Other methods which allow the detailed comparison of angle to angle acoustic output with frequency may give an insight into the randomness of the output of the acoustic device and hence describe diffusivity of radiation.

BRIEF DESCRIPTION OF DRAWINGS The invention is diagrammatically illustrated, by way of example, in the accompanying drawings in which Figures la and lb are polar plots of the sound pressure level of both a full range pistonic loudspeaker

and a distributed mode panel loudspeaker at 500Hz and at 5kHz respectively; Figure 2 is a polar plot of the 1-octave smoothed data of Figure 1b for the panel loudspeaker (the smoothing over provides the mean level of the selected band); Figures 3a and 3b are graphs of the frequency response (sound pressure level in arbitrary units against frequency in Hz) of a distributed mode panel loudspeaker and a full range pistonic loudspeaker respectively; Figure 3c is a diagram of the measuring arrangement ; Figures 4a and 4b are plots of pressure in arbitrary units against time for two impulse responses; Figure 4c is a plot of the CCF (cross-correlation function) versus time for the responses of Figures 4a and 4b; Figure 5 is a polar plot of the maximum CCF for a panel and a cone loudspeaker; Figure 6a is a plot of pressure in arbitrary units against time of an unfiltered impulse response and Figure 6b is a plot of pressure in arbitrary units against time of the response of Figure 6a filtered through a 1-octave 1kHz 6th order Butterworth bandpass filter; Figures 7a and 7b are polar plots of the maximum CCF for filtered output of the panel and cone loudspeakers of Figure 5, respectively; Figure 8 is a graph of mean octave band averaged CCF against frequency for both the panel and cone loudspeakers of Figure 5;

Figure 9 is a graph of mean CCF against frequency for sets of data at 5° and 20° resolution; Figure 10 is a graph of mean CCF against frequency for reference positions on axis and 30° off--axis ; Figure 11 is a graph of the mean CCF versus frequency for two panels of differing rigidity; Figure 12a is a graph of the mean CCF versus frequency for three panels of differing area; Figure 12b is a graph of the mean CCF versus frequency for two panels of greatly differing area; Figure 13 is a graph of the mean CCF versus frequency for a rectangular panel loudspeaker calculated from data measured in the portrait and landscape plane; Figure 14 shows graphs of the mean CCF versus frequency for a panel loudspeaker excited by either a single exciter or two exciters; Figure 15 is a side view of a panel loudspeaker Figure 16a shows polar plots at 1kHz of the CCF for a panel loudspeaker driven at the centre and at the edge; Figure 16b is a graph of the mean CCF versus frequency for a panel loudspeaker either with a centrally placed or an edge placed exciter; Figure 17 is a flow chart showing the steps of a method of measuring diffusivity of an acoustic object, and Figure 18 is a flow chart showing the steps of a method for designing an acoustic object according to the invention.

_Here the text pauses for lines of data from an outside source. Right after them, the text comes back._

Polidocanol
Mus musculus, Comparative Toxicogenomics Database, MeSH D000077423

Effects on cell and tissue processes:
- Polidocanol results in decreased morphogenesis of an epithelium, in Nasal Cavity, Epithelium (PMID 29895311)
Howden, A.J.; Harrison, C.J.; Preston, G.M. A conserved mechanism for nitrile metabolism in bacteria and plants (2009), Plant J., 57, 243-253.
Organisms: Pseudomonas fluorescens, Pseudomonas fluorescens SBW25
Substrates and products: 3-cyano-L-alanine + H2O -> L-aspartate + NH3 [Pseudomonas fluorescens, Pseudomonas fluorescens SBW25]
Activators (+): 3-Cyano-L-alanine (induction) [Pseudomonas fluorescens]; cyanide (induction) [Pseudomonas fluorescens]; cysteine (induction) [Pseudomonas fluorescens]
Variants: PinA is able to complement a nit4 mutation in Arabidopsis thaliana. Overexpression of PinA in wild-type Arabidopsis thaliana results in increased growth in high concentrations of 3-cyano-L-alanine and in increased root elongation in the absence of exogenous 3-cyano-L-alanine [Pseudomonas fluorescens]
Names used: PinA [Pseudomonas fluorescens]

Gupta, N.; Balomajumder, C.; Agarwal, V. Enzymatic mechanism and biochemistry for cyanide degradation: A review (2010), J. Hazard. Mater., 176, 1-13.
Organisms: Chromobacterium violaceum, Escherichia coli, Priestia megaterium
Substrates and products: beta-cyano-L-alanine + H2O -> L-aspartate + NH3 [Escherichia coli, Priestia megaterium, Chromobacterium violaceum]
Application: degradation (this enzyme is of interest for the use in the biodegradation of cyanide and the degradation of nitrile wastes) [Escherichia coli, Priestia megaterium, Chromobacterium violaceum]
Names used: beta-cyanoalanine synthase [Escherichia coli, Priestia megaterium, Chromobacterium violaceum]

Janowitz, T.; Trompetter, I.; Piotrowski, M. Evolution of nitrilases in glucosinolate-containing plants (2009), Phytochemistry, 70, 1680-1686.
Organisms: Allium cepa, Arabidopsis thaliana, Brassica rapa, Capsella rubella, Carica papaya, Curcuma longa, Glycine max, Hordeum vulgare, Lactuca sativa, Linum usitatissimum, Lotus japonicus, Lupinus angustifolius, Manihot esculenta, Medicago truncatula, Mesembryanthemum crystallinum, Nicotiana tabacum, Oryza sativa, Physcomitrium patens, Pinus taeda, Populus trichocarpa, Ricinus communis, Saccharum officinarum, Selaginella moellendorffii, Solanum lycopersicum, Sorghum bicolor, Tarenaya spinosa, Triticum aestivum, Tropaeolum majus, Vitis vinifera, Zea mays
Substrates and products: beta-cyano-L-alanine + H2O -> L-aspartate + NH3 (L-asparagine is formed as an intermediate) [Triticum aestivum, Hordeum vulgare, Zea mays, Pinus taeda, Nicotiana tabacum, Glycine max, Arabidopsis thaliana, Ricinus communis, Solanum lycopersicum, Lactuca sativa, Allium cepa, Oryza sativa, Mesembryanthemum crystallinum, Linum usitatissimum, Manihot esculenta, Physcomitrium patens, Brassica rapa, Lupinus angustifolius, Carica papaya, Tropaeolum majus, Vitis vinifera, Saccharum officinarum, Populus trichocarpa, Medicago truncatula, Curcuma longa, Selaginella moellendorffii, Capsella rubella, Tarenaya spinosa]; beta-cyano-L-alanine + H2O -> L-aspartate + NH3 (the reaction is catalyzed only by isoform NIT4A, L-asparagine is formed as an intermediate) [Lotus japonicus, Sorghum bicolor]; isoform NIT4B does not show beta-cyano-L-alanine-hydrolyzing activity [Lotus japonicus]; isoform NIT4B1 does not show any beta-cyano-L-alanine-hydrolyzing activity [Sorghum bicolor]
Names used: NIT-T4 [Brassica rapa]; NIT2 (isoform) [Zea mays]; Nit4 [Pinus taeda, Glycine max, Arabidopsis thaliana, Solanum lycopersicum, Lactuca sativa, Allium cepa, Mesembryanthemum crystallinum, Linum usitatissimum, Physcomitrium patens, Carica papaya, Tropaeolum majus, Vitis vinifera, Populus trichocarpa, Medicago truncatula, Curcuma longa, Capsella rubella, Tarenaya spinosa]; NIT4-1 (isoform) [Ricinus communis, Manihot esculenta, Selaginella moellendorffii]; NIT4-2 (isoform) [Ricinus communis, Manihot esculenta, Selaginella moellendorffii]; NIT4-3 (isoform) [Ricinus communis]; NIT4-4 (isoform) [Ricinus communis]; NIT4A (isoform) [Triticum aestivum, Hordeum vulgare, Zea mays, Nicotiana tabacum, Lotus japonicus, Sorghum bicolor, Oryza sativa, Lupinus angustifolius, Saccharum officinarum]; NIT4B (isoform) [Triticum aestivum, Hordeum vulgare, Zea mays, Nicotiana tabacum, Lotus japonicus, Oryza sativa, Lupinus angustifolius]; NIT4B1 (isoform) [Sorghum bicolor]; NIT4B2 (isoform) [Saccharum officinarum]; nitrilase 4 [Triticum aestivum, Hordeum vulgare, Zea mays, Pinus taeda, Nicotiana tabacum, Glycine max, Arabidopsis thaliana, Ricinus communis, Lotus japonicus, Solanum lycopersicum, Sorghum bicolor, Lactuca sativa, Allium cepa, Oryza sativa, Mesembryanthemum crystallinum, Linum usitatissimum, Manihot esculenta, Physcomitrium patens, Brassica rapa, Lupinus angustifolius, Carica papaya, Tropaeolum majus, Vitis vinifera, Saccharum officinarum, Populus trichocarpa, Medicago truncatula, Curcuma longa, Selaginella moellendorffii, Capsella rubella, Tarenaya spinosa]
# LIN2-LIN7 complex

Organism: Homo sapiens

## Subunits
Peripheral plasma membrane protein CASK (CASK, UniProt O14936), EC 2.7.11.1. Multidomain scaffolding protein with a role in synaptic transmembrane protein anchoring and ion channel trafficking. Contributes to neural development and regulation of gene expression via interaction with the transcription factor TRB1. Binds to cell-surface proteins, including amyloid precursor protein, neurexins and syndecans. May mediate a link between the extracellular matrix and the actin cytoskeleton via its interaction with syndecan and with the actin/spectrin-binding protein 4.1
Protein lin-7 homolog A (LIN7A, UniProt O14910). Plays a role in establishing and maintaining the asymmetric distribution of channels and receptors at the plasma membrane of polarized cells. Forms membrane-associated multiprotein complexes that may regulate delivery and recycling of proteins to the correct membrane domains. The tripartite complex composed of LIN7 (LIN7A, LIN7B or LIN7C), CASK and APBA1 may have the potential to couple synaptic vesicle exocytosis to cell adhesion in brain. Ensures the proper localization of GRIN2B (subunit 2B of the NMDA receptor) to neuronal postsynaptic density and may function in localizing synaptic vesicles at synapses where it is recruited by beta-catenin and cadherin. Required to localize Kir2 channels, GABA transporter (SLC6A12) and EGFR/ERBB1, ERBB2, ERBB3 and ERBB4 to the basolateral membrane of epithelial cells
Tepotinib
KEGG drug group DG03087

## Class
  Antineoplastic
  DG01918  Tyrosine kinase inhibitor
  DG01917  Receptor tyrosine kinase inhibitor
  Metabolizing enzyme substrate
  DG02918  CYP2C8 substrate
  DG01633  CYP3A/CYP3A4 substrate
  DG02913  CYP3A4 substrate

## Members
  D11717  Tepotinib (USAN/INN)
  D11073  Tepotinib hydrochloride (USAN); Tepotinib hydrochloride hydrate (JAN)  <JP/US>

## Comment
  ATC code: L01EP02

BEST MODES FOR CARRYING OUT THE INVENTION Figures 4a, 4b, 4c and 5 illustrate the first steps of the method to achieve the desired diffusivity of a source. Figures 4a and 4b shows two impulse responses measured at the on-axis position and 35 degrees off axis respectively. The responses are taken from a polar set of responses for a bending wave action loudspeaker. The CC (correlation coefficient) is calculated using equation 1 to be 0.09 indicating that the correlation between the two responses is small.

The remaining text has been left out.